One day of the holidays my eldest brother said he wanted to go to the films. He had a friend with him and after lunch they both got ready to go. Paul implored my mother to let him go too, but neither of us was allowed to. He began to cry and shout, and at last he climbed on to the roof of the Wendy House and said that he would swear at everyone if he was not allowed to go. I had a superstitious terror of what might happen. I waited and waited. Paul cried and shouted still. Then, disappointed past all endurance, he shrieked, ‘Damn fool, damn fool, damn fool!’ I did not know what would happen, I was overawed at this boldness and wickedness.
The outburst seemed, however, to have relieved the situation and he soon came down quite quietly and smarmed his hair with water.

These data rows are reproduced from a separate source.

- 1-isopentadecanoyl-sn-glycerol 3-phosphate (13-methyl-tetradecanoyl, iso-C15) + fa3coa,Iso-C15:0 CoA Isopentadecanoyl-CoA => CoA + H+ + 1,2-diisopentadecanoyl-sn-glycerol 3-phosphate (13-methyl-tetradecanoyl, iso-C15) in the cytosol. isopentadecanoyl-1-acylglycerol-3-phosphate O-acyltransferase (EC 2.3.1.51), encoded by g.2662.peg.3347 [g54] or g.2662.peg.826 [g55].
- CTP + H+ + 1,2-diisopentadecanoyl-sn-glycerol 3-phosphate (13-methyl-tetradecanoyl, iso-C15) => CDP-1,2-diisopentadecanoylglycerol (13-methyl-tetradecanoyl, iso-C15) + Diphosphate in the cytosol. isopentadecanoyl-phosphatidate cytidylyltransferase (EC 2.7.7.41), encoded by g.2662.peg.2301 [g279].
- CDP-1,2-diisopentadecanoylglycerol (13-methyl-tetradecanoyl, iso-C15) + Glycerol 3-phosphate => CMP + H+ + Phosphatidylglycerophosphate (13-methyltetradecanoyl, iso-C15) in the cytosol. isopentadecanoyl-CDPdiacylglycerolsn-glycerol-3-phosphate 3-phosphatidyltransferase (EC 2.7.8.5), encoded by g.2662.peg.2316 [g619].
- H2O + Phosphatidylglycerophosphate (13-methyltetradecanoyl, iso-C15) => Phosphatidylglycerol (13-methyltetradecanoyl, iso-C15) + phosphate in the cytosol. isopentadecanoyl-Phosphatidylglycerophosphate phosphohydrolase (EC 3.1.3.27), encoded by g.2662.peg.920 [g618].
- CDP-1,2-diisopentadecanoylglycerol (13-methyl-tetradecanoyl, iso-C15) + L-serine => CMP + H+ + Phosphatidylserine (13-methyl-tetradecanoyl, iso-C15) in the cytosol. isopentadecanoyl-CDPdiacylglycerol-serine O-phosphatidyltransferase (EC 2.7.8.8), encoded by g.2662.peg.4187 [g659] or g.2662.peg.2916 [g660] or g.2662.peg.709 [g661].
- H+ + Phosphatidylserine (13-methyl-tetradecanoyl, iso-C15) => CO2 + Phosphatidylethanolamine (13-methyl-tetradecanoyl, iso-C15) in the cytosol. isopentadecanoyl-phosphatidylserine decarboxylase (EC 4.1.1.65), encoded by g.2662.peg.3008 [g655].
- Glycerol 3-phosphate + H+ + fa3coa,Iso-C15:0 CoA Isopentadecanoyl-CoA => 1-isopentadecanoyl-sn-glycerol 3-phosphate (13-methyl-tetradecanoyl, iso-C15) + CoA in the cytosol. isopentadecanoyl-glycerol-3-phosphate O-acyltransferase (EC 2.3.1.15), encoded by Unknown [g24] and g.2662.peg.2001 [g370].
- 1-isoheptadecanoyl-sn-glycerol 3-phosphate (15-methyl-hexadecanoyl, iso-C17) + fa11coa, Iso-C17:0 CoA Isoheptadecanoyl-CoA => CoA + 1,2-diisoheptadecanoyl-sn-glycerol 3-phosphate (15-methyl-hexadecanoyl, iso-C17) in the cytosol. isoheptadecanoyl-1-acylglycerol-3-phosphate O-acyltransferase (EC 2.3.1.51), encoded by g.2662.peg.3347 [g54] or g.2662.peg.826 [g55].
- CTP + H+ + 1,2-diisoheptadecanoyl-sn-glycerol 3-phosphate (15-methyl-hexadecanoyl, iso-C17) => CDP-1,2-diisoheptadecanoylglycerol (15-methyl-hexadecanoyl, iso-C17) + Diphosphate in the cytosol. isoheptadecanoyl-phosphatidate cytidylyltransferase (EC 2.7.7.41), encoded by g.2662.peg.2301 [g279].
- CDP-1,2-diisoheptadecanoylglycerol (15-methyl-hexadecanoyl, iso-C17) + Glycerol 3-phosphate => CMP + H+ + Phosphatidylglycerophosphate (15-methyl-hexadecanoyl, iso-C17) in the cytosol. isoheptadecanoyl-CDPdiacylglycerolsn-glycerol-3-phosphate 3-phosphatidyltransferase (EC 2.7.8.5), encoded by g.2662.peg.2316 [g619].
Reactions with no subsystem in Bradyrhizobium japonicum
Subsystem of Bradyrhizobium japonicum (jmcamza/biotech-strains-gems), a genome-scale metabolic model of Bradyrhizobium japonicum. It holds 27 reactions and 21 genes.

reaction | equation | compartment | EC | gene rule | PMID
ALCD3: Alcohol dehydrogenase (propanol) | NAD+ + 1-Propanol <=> H+ + NADH + Propanal | cytosol | 1.1.1.202 | WP_014491195.1 or WP_039149846.1 | -
ASR2: Arsenate reductase (thioredoxin) | Arsenate + Reduced thioredoxin => Arsenite + H2O + Oxidized thioredoxin | cytosol | 1.20.4.4 | QIH94_RS03495 | -
CMLDC: 4 carboxymuconolactone decarboxylase | 4-Carboxymuconolactone => CO2 + H+ + 5-Oxo-4,5-dihydrofuran-2-acetate | cytosol | 4.1.1.44 | WP_014494584.1 | -
CYSTS_2: Cystathionine b synthase | L-Homocysteine + L-Serine => H2O + L Cystathionine | cytosol | - | - | -
CYSTGL_1: Cystathionine g lyase | H2O + L Cystathionine => 2-Oxobutanoate + L-Cysteine + Ammonium | cytosol | - | WP_014493926.1 | -
SCYSSL_1: SCYSSL | 2 Reduced glutathione + S-Sulfo-L-cysteine <=> L-Cysteine + Oxidized glutathione + H+ + Sulfite | cytosol | - | - | -
Growth: Biomass reaction | 0.000223 10-Formyltetrahydrofolate [cytosol] + 0.513689 L-Alanine [cytosol] + 0.000223 S-Adenosyl-L-methionine [cytosol] + 0.295792 L-Arginine [cytosol] + 0.241055 L-Asparagine [cytosol] + 0.241055 L-Aspartate [cytosol] + 54.1248 ATP [cytosol] + 0.005205 Calcium [cytosol] + 0.005205 Chloride [cytosol] + 0.000576 CoA [cytosol] + 0.0001 Co2+ [cytosol] + 0.133508 CTP [cytosol] + 0.000709 Cu2+ [cytosol] + 0.09158 L-Cysteine [cytosol] + 0.026166 DATP [cytosol] + 0.027017 DCTP [cytosol] + 0.027017 DGTP [cytosol] + 0.026166 DTTP [cytosol] + 0.000223 FAD [cytosol] + 0.006715 Fe2+ [cytosol] + 0.007808 Fe3+ [cytosol] + 0.26316 L-Glutamine [cytosol] + 0.26316 L-Glutamate [cytosol] + 0.612638 Glycine [cytosol] + 0.215096 GTP [cytosol] + 48.6015 H2O [cytosol] + 0.094738 L-Histidine [cytosol] + 0.290529 L-Isoleucine [cytosol] + 0.195193 Potassium [cytosol] + 0.019456 KDO(2)-lipid IV(A) [periplasm] + 0.450531 L-Leucine [cytosol] + 0.343161 L-Lysine [cytosol] + 0.153686 L-Methionine [cytosol] + 0.008675 Magnesium [cytosol] + 0.000223 5,10-Methylenetetrahydrofolate [cytosol] + 0.000691 Mn2+ [cytosol] + 0.0001 Menaquinol 8 [cytosol] + 0.013894 Two disacharide linked murein units, pentapeptide crosslinked tetrapeptide (A2pm->D-ala) (middle of chain) [periplasm] + 0.001831 NAD+ [cytosol] + 0.000447 NADP+ [cytosol] + 0.017868 Phosphatidylethanolamine (dihexadecanoyl, n-C16:0) [cytosol] + 0.045946 Phosphatidylethanolamine (dihexadecanoyl, n-C16:0) [periplasm] + 0.054154 Phosphatidylethanolamine (dihexadec-9enoyl, n-C16:1) [cytosol] + 0.02106 Phosphatidylethanolamine (dihexadec-9enoyl, n-C16:1) [periplasm] + 0.185265 L-Phenylalanine [cytosol] + 0.000223 Protoheme [cytosol] + 0.221055 L-Proline [cytosol] + 0.000223 Pyridoxal 5'-phosphate [cytosol] + 0.000223 Riboflavin [cytosol] + 0.215792 L-Serine [cytosol] + 0.000223 Siroheme [cytosol] + 0.004338 Sulfate [cytosol] + 0.000223 5,6,7,8-Tetrahydrofolate [cytosol] + 0.000223 Thiamine diphosphate [cytosol] + 0.253687 L-Threonine [cytosol] + 0.056843 L-Tryptophan [cytosol] + 0.137896 L-Tyrosine [cytosol] + 0.144104 UTP [cytosol] + 0.423162 L-Valine [cytosol] + 0.000341 Zinc [cytosol] => 53.95 ADP [cytosol] + 53.95 H+ [cytosol] + 53.9457 Phosphate [cytosol] + 0.773903 Diphosphate [cytosol] | several | - | - | -
ECOAH5_2: 3 hydroxyacyl CoA dehydratase  3 hydroxydodecanoyl CoA | (S)-3-Hydroxydodecanoyl-CoA <=> H2O + Trans Dodec 2 enoyl CoA | cytosol | - | WP_014495952.1 or WP_014496869.1 | -
FLDO: NAD(P)H-flavin oxidoreductase | Reduced FMN + NADP+ => FMN + H+ + NADPH | cytosol | 1.5.1.39 | WP_028169817.1 | -
GRXR: Glutaredoxin reductase | Glutaredoxin (oxidized) + 2 Reduced glutathione => Glutaredoxin (reduced) + Oxidized glutathione | cytosol | 1.8.4.2 | grxC or WP_080583966.1 | -
GTHPe_1: Glutathione peroxidase | Oxidized glutathione + 2 H2O <=> 2 Reduced glutathione + Hydrogen peroxide | extracellular space | - | QIH94_RS09505 | -
HACD1_2: 3 hydroxyacyl CoA dehydrogenase  acetoacetyl CoA | Acetoacetyl-CoA + H+ + NADH <=> NAD+ + S 3 Hydroxybutyryl CoA | cytosol | - | QIH94_RS04080 | -
ECOAH1_2: 3 hydroxyacyl CoA dehydratase  3 hydroxybutanoyl CoA | S 3 Hydroxybutyryl CoA <=> Crotonoyl-CoA + H2O | cytosol | - | WP_014495952.1 or WP_014496869.1 | -
HOPNTAL3 | 4-Hydroxy-2-oxopentanoate => Acetaldehyde + Pyruvate | cytosol | 4.1.3.39 | - | -
ALCD2yi: Alcohol dehydrogenase (ethanol, NADP) | Acetaldehyde + H+ + NADPH => Ethanol + NADP+ | cytosol | 1.1.1.71 | WP_014493570.1 | -
KARA1i: Acetohydroxy acid isomeroreductase | (S)-2-Acetolactate + H+ + NADPH => (R)-2,3-Dihydroxy-3-methylbutanoate + NADP+ | cytosol | 1.1.1.86 | ilvC | -
KAT2: 3-ketoacyl-CoA thiolase | 3-Oxohexanoyl-CoA + CoA => Acetyl-CoA + Butanoyl-CoA | cytosol | 2.3.1.9 | WP_014491695.1 or WP_014495953.1 or WP_014497454.1 | -
HMGCOASi: Hydroxymethylglutaryl CoA synthase (ir) | Acetoacetyl-CoA + Acetyl-CoA + H2O => CoA + H+ + Hydroxymethylglutaryl CoA C27H39N7O20P3S | cytosol | 2.3.3.10 | - | -
KAT3: 3-ketoacyl-CoA thiolase | 3-Oxooctanoyl-CoA + CoA => Acetyl-CoA + Hexanoyl-CoA (n-C6:0CoA) | cytosol | 2.3.1.9 | WP_014491695.1 or WP_014497454.1 | -
KAT4: 3-ketoacyl-CoA thiolase | 3-Oxodecanoyl-CoA + CoA => Acetyl-CoA + Octanoyl-CoA (n-C8:0CoA) | cytosol | 2.3.1.9 | WP_014491695.1 or WP_014497454.1 | -
KAT5: 3-ketoacyl-CoA thiolase | 3-Oxododecanoyl-CoA + CoA => Acetyl-CoA + Decanoyl-CoA (n-C10:0CoA) | cytosol | 2.3.1.9 | WP_014491695.1 or WP_014497454.1 | -
KAT6: 3-ketoacyl-CoA thiolase | 3-Oxotetradecanoyl-CoA + CoA => Acetyl-CoA + Dodecanoyl-CoA (n-C12:0CoA) | cytosol | 2.3.1.9 | WP_014491695.1 or WP_014497454.1 | -
KAT7: 3-ketoacyl-CoA thiolase | 3-Oxohexadecanoyl-CoA + CoA => Acetyl-CoA + Tetradecanoyl-CoA (n-C14:0CoA) | cytosol | 2.3.1.9 | WP_014491695.1 or WP_014497454.1 | -
PGK_1: Phosphoglycerate kinase | 3-Phospho-D-glyceroyl phosphate + ADP <=> 3-Phospho-D-glycerate + ATP | cytosol | - | WP_014498145.1 | -
PGM_1: Phosphoglycerate mutase | 3-Phospho-D-glycerate <=> D-Glycerate 2-phosphate | cytosol | 5.4.2.12 | WP_014494483.1 | -
SDPTAi: Succinyldiaminopimelate transaminase | L-Glutamate + N-Succinyl-2-L-amino-6-oxoheptanedioate => 2-Oxoglutarate + N-Succinyl-LL-2,6-diaminoheptanedioate | cytosol | 2.6.1.17 | WP_028169969.1 | -
XYLI2i: Xylose isomerase | D-Fructose => D-Glucose | cytosol | 5.3.1.5 | WP_014491325.1 | -

Genes: WP_014493570.1, WP_014491195.1, WP_039149846.1, QIH94_RS03495, WP_014494584.1, WP_014493926.1, WP_014495952.1, WP_014496869.1, WP_028169817.1, grxC, WP_080583966.1, QIH94_RS09505, QIH94_RS04080, ilvC, WP_014491695.1, WP_014495953.1, WP_014497454.1, WP_014498145.1, WP_014494483.1, WP_028169969.1, WP_014491325.1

Tea was very quiet that afternoon and my brother and his friend had the decency not to mention the film they had seen.
This friend, who was at Uppingham at the time, had brought with him his violin. I never heard him play it, but he would take it out from under the bed and hold it under his chin with the little velvet cushion wedged against him.
One night he made a booby-trap for Wooly. It was a pillow and some shoes placed over her door so that they fell on her when she went in.